Note: This post was originally written using the Windows Server “8” (aka 2012) Beta. The PowerShell cmdlets have changed in the Release Candidate and this code has been corrected to suit it.
After the posts of the last few weeks, I thought I’d share a script that I am using to build a converged fabric hosts in the lab. Some notes:
- You have installed Windows Server 2012 on the machine.
- You are either on the console or using something like iLO/DRAC to get KVM access.
- All NICs on the host will be used for the converged fabric. You can tweak this.
- This will not create a virtual NIC in the management OS (parent partition or host OS).
- You will make a different copy of the script for each host in the cluster to change the IPs.
- You could strip out all but the Host-Parent NIC to create converged fabric for standalone host with 2 or 4 * 1 GbE NICs
And finally …. MSFT has not published best practices yet. This is still a beta release. Please verify that you are following best practices before you use this script.
OK…. here we go. Watch out for the line breaks if you copy & paste:
write-host “Creating virtual switch with QoS enabled”

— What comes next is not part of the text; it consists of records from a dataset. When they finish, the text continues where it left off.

[C5 isoprenoid biosynthesis, non-mevalonate pathway (module M00096, partly present)]
(1) D-Glyceraldehyde 3-phosphate + Pyruvate <=> 1-Deoxy-D-xylulose 5-phosphate. Pyruvate + D-Glyceraldehyde 3-phosphate <=> 1-Deoxy-D-xylulose 5-phosphate + CO2 (R05636, EC 2.2.1.7). Catalysed by 1-deoxy-D-xylulose-5-phosphate synthase: dxs (BLA_1120).
(2) 1-Deoxy-D-xylulose 5-phosphate <=> 2-C-Methyl-D-erythritol 4-phosphate. 2-C-Methyl-D-erythritol 4-phosphate + NADP+ <=> 1-Deoxy-D-xylulose 5-phosphate + NADPH + H+ (R05688, EC 1.1.1.267). Catalysed by 1-deoxy-D-xylulose-5-phosphate reductoisomerase: dxr (BLA_0828).
(3) 2-C-Methyl-D-erythritol 4-phosphate <=> 4-(Cytidine 5'-diphospho)-2-C-methyl-D-erythritol. 2-C-Methyl-D-erythritol 4-phosphate + CTP <=> 4-(Cytidine 5'-diphospho)-2-C-methyl-D-erythritol + Diphosphate (R05633, EC 2.7.7.60). Catalysed by 2-C-methyl-D-erythritol 4-phosphate cytidylyltransferase: ispD (BLA_0317).
(4) 4-(Cytidine 5'-diphospho)-2-C-methyl-D-erythritol <=> 2-Phospho-4-(cytidine 5'-diphospho)-2-C-methyl-D-erythritol. 4-(Cytidine 5'-diphospho)-2-C-methyl-D-erythritol + ATP <=> 2-Phospho-4-(cytidine 5'-diphospho)-2-C-methyl-D-erythritol + ADP (R05634, EC 2.7.1.148). Catalysed by 4-diphosphocytidyl-2-C-methyl-D-erythritol kinase: ispE (BLA_1539).
(5) 2-Phospho-4-(cytidine 5'-diphospho)-2-C-methyl-D-erythritol <=> 2-C-Methyl-D-erythritol 2,4-cyclodiphosphate. 2-Phospho-4-(cytidine 5'-diphospho)-2-C-methyl-D-erythritol <=> 2-C-Methyl-D-erythritol 2,4-cyclodiphosphate + CMP (R05637, EC 4.6.1.12). Catalysed by 2-C-methyl-D-erythritol 2,4-cyclodiphosphate synthase: ispF (BLA_1503).
(6) 2-C-Methyl-D-erythritol 2,4-cyclodiphosphate <=> 1-Hydroxy-2-methyl-2-butenyl 4-diphosphate. 2-C-Methyl-D-erythritol 2,4-cyclodiphosphate + 2 Reduced ferredoxin <=> 1-Hydroxy-2-methyl-2-butenyl 4-diphosphate + H2O + 2 Oxidized ferredoxin (R08689, EC 1.17.7.1). Catalysed by (E)-4-hydroxy-3-methylbut-2-enyl-diphosphate synthase: ispG (BLA_0827). Alternatively: 1-Hydroxy-2-methyl-2-butenyl 4-diphosphate + H2O + Oxidized flavodoxin <=> 2-C-Methyl-D-erythritol 2,4-cyclodiphosphate + Reduced flavodoxin (R10859, EC 1.17.7.3). Catalysed by (E)-4-hydroxy-3-methylbut-2-enyl-diphosphate synthase: ispG.
(7) 1-Hydroxy-2-methyl-2-butenyl 4-diphosphate <=> Isopentenyl diphosphate. 1-Hydroxy-2-methyl-2-butenyl 4-diphosphate + 2 Reduced ferredoxin + 2 H+ <=> Isopentenyl diphosphate + 2 Oxidized ferredoxin + H2O (R05884, EC 1.17.7.4). Catalysed by 4-hydroxy-3-methylbut-2-en-1-yl diphosphate reductase: ispH (BLA_0742).
(8) Isopentenyl diphosphate <=> Dimethylallyl diphosphate. Reaction R01123. No gene of this genome is placed on this step.

[Lysine biosynthesis, DAP aminotransferase pathway, aspartate => lysine (module M00527, partly present)]
(1) L-Aspartate <=> 4-Phospho-L-aspartate. Reaction R00480 (askA), as in step 1 of module M00018.
(2) 4-Phospho-L-aspartate <=> L-Aspartate 4-semialdehyde. Reaction R02291 (asd), as in step 2 of module M00018.
(3) L-Aspartate 4-semialdehyde <=> (2S,4S)-4-Hydroxy-2,3,4,5-tetrahydrodipicolinate. L-Aspartate 4-semialdehyde + Pyruvate <=> (2S,4S)-4-Hydroxy-2,3,4,5-tetrahydrodipicolinate + H2O (R10147, EC 4.3.3.7). Catalysed by 4-hydroxy-tetrahydrodipicolinate synthase: dapA (BLA_0534).
(4) (2S,4S)-4-Hydroxy-2,3,4,5-tetrahydrodipicolinate <=> 2,3,4,5-Tetrahydrodipicolinate. 2,3,4,5-Tetrahydrodipicolinate + NAD+ + H2O <=> (2S,4S)-4-Hydroxy-2,3,4,5-tetrahydrodipicolinate + NADH + H+ (R04198, EC 1.17.1.8). Catalysed by 4-hydroxy-tetrahydrodipicolinate reductase: dapB (BLA_0535). Alternatively: 2,3,4,5-Tetrahydrodipicolinate + NADP+ + H2O <=> (2S,4S)-4-Hydroxy-2,3,4,5-tetrahydrodipicolinate + NADPH + H+ (R04199, EC 1.17.1.8). Catalysed by 4-hydroxy-tetrahydrodipicolinate reductase: dapB.
(5) 2,3,4,5-Tetrahydrodipicolinate <=> LL-2,6-Diaminoheptanedioate. Reaction R07613. No gene of this genome is placed on this step.
(6) LL-2,6-Diaminoheptanedioate <=> meso-2,6-Diaminoheptanedioate (R02735, EC 5.1.1.7). Catalysed by diaminopimelate epimerase: dapF (BLA_0839).
(7) meso-2,6-Diaminoheptanedioate <=> L-Lysine. meso-2,6-Diaminoheptanedioate <=> L-Lysine + CO2 (R00451, EC 4.1.1.20). Catalysed by diaminopimelate decarboxylase: lysA (BLA_0617).

[Shikimate pathway, phosphoenolpyruvate + erythrose-4P => chorismate (module M00022, partly present)]
(1) Phosphoenolpyruvate + D-Erythrose 4-phosphate <=> 2-Dehydro-3-deoxy-D-arabino-heptonate 7-phosphate. Phosphoenolpyruvate + D-Erythrose 4-phosphate + H2O <=> 2-Dehydro-3-deoxy-D-arabino-heptonate 7-phosphate + Orthophosphate (R01826, EC 2.5.1.54). Catalysed by 3-deoxy-7-phosphoheptulonate synthase: BLA_0321, BLA_0323.
(2) 2-Dehydro-3-deoxy-D-arabino-heptonate 7-phosphate <=> 3-Dehydroquinate. 2-Dehydro-3-deoxy-D-arabino-heptonate 7-phosphate <=> 3-Dehydroquinate + Orthophosphate (R03083, EC 4.2.3.4). Catalysed by shikimate kinase / 3-dehydroquinate synthase: aroB (BLA_1448).
(3) 3-Dehydroquinate <=> 3-Dehydroshikimate. 3-Dehydroquinate <=> 3-Dehydroshikimate + H2O (R03084, EC 4.2.1.10). Catalysed by 3-dehydroquinate dehydratase II: aroQ (BLA_1447).
(4) 3-Dehydroshikimate <=> Shikimate. Reaction R02413. No gene of this genome is placed on this step.
(5) Shikimate <=> Shikimate 3-phosphate. ATP + Shikimate <=> ADP + Shikimate 3-phosphate (R02412, EC 2.7.1.71). Catalysed by shikimate kinase / 3-dehydroquinate synthase: aroB.
(6) Shikimate 3-phosphate <=> 5-O-(1-Carboxyvinyl)-3-phosphoshikimate. Phosphoenolpyruvate + Shikimate 3-phosphate <=> Orthophosphate + 5-O-(1-Carboxyvinyl)-3-phosphoshikimate (R03460, EC 2.5.1.19). Catalysed by 3-phosphoshikimate 1-carboxyvinyltransferase: aroA (BLA_1486).
(7) 5-O-(1-Carboxyvinyl)-3-phosphoshikimate <=> Chorismate. 5-O-(1-Carboxyvinyl)-3-phosphoshikimate <=> Chorismate + Orthophosphate (R01714, EC 4.2.3.5). Catalysed by chorismate synthase: aroC (BLA_1449).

New-VMSwitch “ConvergedNetSwitch” -MinimumBandwidthMode weight -NetAdapterName “ConvergedNetTeam” -AllowManagementOS 0
write-host “Setting default QoS policy”
Set-VMSwitch “ConvergedNetSwitch” -DefaultFlowMinimumBandwidthWeight 10
write-host “Creating virtual NICs for the management OS”

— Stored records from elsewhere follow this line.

926. _41181_RXN
   L-Threonine O-3-phosphate + H+ → D-1-Aminopropan-2-ol O-phosphate + CO2  (cytosol)
   Genes: G-9854 or G-500 or G-80556

927. _THREODEHYD_RXN
   L-Threonine + NAD+ ⇌ L-2-Amino-3-oxobutanoate + NADH + H+  (cytosol)
   Genes: EG12293 or EG10993

928. _THREOSPON_RXN
   L-2-Amino-3-oxobutanoate + H+ → Aminoacetone + CO2  (cytosol)

929. _AMACETOXID_RXN
   Aminoacetone + H2O + O2 → Methylglyoxal + Ammonia + Hydrogen peroxide  (cytosol)
   Genes: EG13139

930. _RXN0_4281
   H+ + Methylglyoxal + NADPH ⇌ Acetol + NADP+  (cytosol)
   Genes: HS01502 or AT1G54870 or AT3G04000 or AT2G24190 or AT2G37770 or AT2G37760 or EG11648 or G7564 or G7558 or G7565 or G6967

931. _RXN_8632
   Acetol + NADH + H+ ⇌ (S)-Propane-1,2-diol + NAD+  (cytosol)
   Genes: HS01502 or EG11904

932. _PROPANEDIOL_DEHYDRATASE_RXN
   (S)-Propane-1,2-diol → Propanal + H2O  (cytosol)
   Genes: G-80415 or STM2040 or STM2041 or STM2042

933. _L_ASPARTATE_OXID_RXN
   1-deoxy-1-(N6-lysino)-D-fructose + O2 → H+ + Iminoaspartate + Hydrogen peroxide  (cytosol)
   Genes: AT5G14760 or EG10631

934. _ASPARTATE__TRNA_LIGASE_RXN
   TRNA(Asp) + 1-deoxy-1-(N6-lysino)-D-fructose + ATP ⇌ L-Aspartyl-tRNA(Asp) + Diphosphate + AMP  (cytosol)
   Genes: G-10740 or G-10741 or EG10097

935. _ASPDECARBOX_RXN
   H+ + 1-deoxy-1-(N6-lysino)-D-fructose → Beta-Alanine + CO2  (cytosol)
   Genes: G-9457 or EG11747

936. _ASNSYNA_RXN
   ATP + 1-deoxy-1-(N6-lysino)-D-fructose + Ammonia ⇌ Diphosphate + AMP + L-Asparagine + H+  (cytosol)
   Genes: EG10092 or EG10091

937. _ASPARAGINE__TRNA_LIGASE_RXN
   TRNA(Asn) + L-Asparagine + ATP ⇌ L-Asparaginyl-tRNA(Asn) + Diphosphate + AMP  (cytosol)
   Genes: G-10743 or EG10094

938. _ASPARTATE_RACEMASE_RXN
   1-deoxy-1-(N6-lysino)-D-fructose ⇌ Asp D  (cytosol)
   Genes: G-11869

939. _PHENYLALANINE__TRNA_LIGASE_RXN
   TRNA(Phe) + L-Phenylalanine + ATP ⇌ L-Phenylalanyl-tRNA(Phe) + Diphosphate + AMP  (cytosol)
   Genes: EG10710 or EG10709

940. _VALINE__TRNA_LIGASE_RXN
   TRNA(Val) + L-Valine + ATP ⇌ L-Valyl-tRNA(Val) + Diphosphate + AMP  (cytosol)
   Genes: EG11067

941. _44125_RXN
   L-Cysteate + H2O → Sulfite + Pyruvate + Ammonia + H+  (cytosol)
   Genes: G-12196 or G-12230

942. _R231_RXN
   H+ + 3spyr → 2-sulfoacetaldehyde + CO2  (cytosol)
   Genes: G-1626 or G-1625 or G-12226 or G-12227 or G-12233

943. _RXN1G_288
   C78-alpha-mycolate-pks13 + CPD1G-69 ⇌ 6-O-mycolyl-beta-D-mannopyranosyl-1-phosphoheptaprenol + PKS13  (cytosol)
   Genes: G185E-8098

944. _RXN1G_807
   6-O-mycolyl-beta-D-mannopyranosyl-1-phosphoheptaprenol + Alpha,alpha'-Trehalose 6-phosphate ⇌ 6'-O-mycolyltrehalose-6'phosphate + CPD1G-69  (cytosol)
   Genes: G185E-5399

945. _RXN1G_811
   6-O-trans-keto-mycolyl-beta-D-mannopyranosyl-1-phosphoheptaprenol + Alpha,alpha'-Trehalose 6-phosphate ⇌ 6-O-trans-keto-mycolyl-trehalose 6-phosphate + CPD1G-69  (cytosol)
   Genes: G185E-5399

946. _RXN1G_810
   6-O-cis-keto-mycolyl-beta-D-mannopyranosyl-1-phosphoheptaprenol + Alpha,alpha'-Trehalose 6-phosphate ⇌ 6-O-cis-keto-mycolyl-trehalose 6-phosphate + CPD1G-69  (cytosol)
   Genes: G185E-5399

947. _RXN1G_809
   6-O-trans-methoxy-mycolyl-beta-D-mannopyranosyl-1-phosphoheptaprenol + Alpha,alpha'-Trehalose 6-phosphate ⇌ 6-O-trans-methoxy-mycolyl-trehalose 6-phosphate + CPD1G-69  (cytosol)
   Genes: G185E-5399

948. _RXN1G_808
   6-O-cis-methoxy-mycolyl-beta-D-mannopyranosyl-1-phosphoheptaprenol + Alpha,alpha'-Trehalose 6-phosphate ⇌ 6-O-cis-methoxy-mycolyl-trehalose 6-phosphate + CPD1G-69  (cytosol)
   Genes: G185E-5399

949. _RXN1G_292
   C87-trans-keto-mycolate-pks13 + CPD1G-69 ⇌ 6-O-trans-keto-mycolyl-beta-D-mannopyranosyl-1-phosphoheptaprenol + PKS13  (cytosol)
   Genes: G185E-8098

950. _RXN1G_291
   C86-cis-keto-mycolate-pks13 + CPD1G-69 ⇌ 6-O-cis-keto-mycolyl-beta-D-mannopyranosyl-1-phosphoheptaprenol + PKS13  (cytosol)
   Genes: G185E-8098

Add-VMNetworkAdapter -ManagementOS -Name “Host-Parent” -SwitchName “ConvergedNetSwitch”
Set-VMNetworkAdapter -ManagementOS -Name “Host-Parent” -MinimumBandwidthWeight 10
Add-VMNetworkAdapter -ManagementOS -Name “Host-Cluster” -SwitchName “ConvergedNetSwitch”
Set-VMNetworkAdapter -ManagementOS -Name “Host-Cluster” -MinimumBandwidthWeight 10
Add-VMNetworkAdapter -ManagementOS -Name “Host-LiveMigration” -SwitchName “ConvergedNetSwitch”
Set-VMNetworkAdapter -ManagementOS -Name “Host-LiveMigration” -MinimumBandwidthWeight 10
Add-VMNetworkAdapter -ManagementOS -Name “Host-iSCSI1” -SwitchName “ConvergedNetSwitch”
Set-VMNetworkAdapter -ManagementOS -Name “Host-iSCSI1” -MinimumBandwidthWeight 10
#Add-VMNetworkAdapter -ManagementOS -Name “Host-iSCSI2” -SwitchName “ConvergedNetSwitch”
#Set-VMNetworkAdapter -ManagementOS -Name “Host-iSCSI2” -MinimumBandwidthWeight 15
write-host “Waiting 30 seconds for virtual devices to initialise”
Start-Sleep -s 30
write-host “Configuring IPv4 addresses for the management OS virtual NICs”
New-NetIPAddress -InterfaceAlias “vEthernet (Host-Parent)” -IPAddress 192.168.1.51 -PrefixLength 24 -DefaultGateway 192.168.1.1
Set-DnsClientServerAddress -InterfaceAlias “vEthernet (Host-Parent)” -ServerAddresses “192.168.1.40”
New-NetIPAddress -InterfaceAlias “vEthernet (Host-Cluster)” -IPAddress 172.16.1.1 -PrefixLength “24”
New-NetIPAddress -InterfaceAlias “vEthernet (Host-LiveMigration)” -IPAddress 172.16.2.1 -PrefixLength “24”
New-NetIPAddress -InterfaceAlias “vEthernet (Host-iSCSI1)” -IPAddress 10.0.1.55 -PrefixLength “24”
#New-NetIPAddress -InterfaceAlias “vEthernet (Host-iSCSI2)” -IPAddress 10.0.1.56 -PrefixLength “24”
That will set up the following architecture:
QoS is set up as follows:
- The default (unspecified links) is 10% minimum
- Parent: 10%
- Cluster: 10%
- Live Migration: 20%
My lab has a single VLAN network. In production, you should have VLANs and trunk the physical switch ports. Then (I believe), you’ll need to add a line for each virtual NIC in the management OS (host) to specify the right VLAN (I’ve not tested this line yet on the RC release of WS2012 – watch out for teh VMNetowrkAdaptername parameter):
Set-VMNetworkAdapterVLAN –ManagementOS –VMNetworkAdapterName “vEthernet (Host-Parent)” –Trunk –AllowedVLANList 101
Now you have all the cluster connections you need, with NIC teaming, using maybe 2 * 10 GbE, 4 * 1 GbE, or maybe even 4 * 10 GbE if you’re lucky.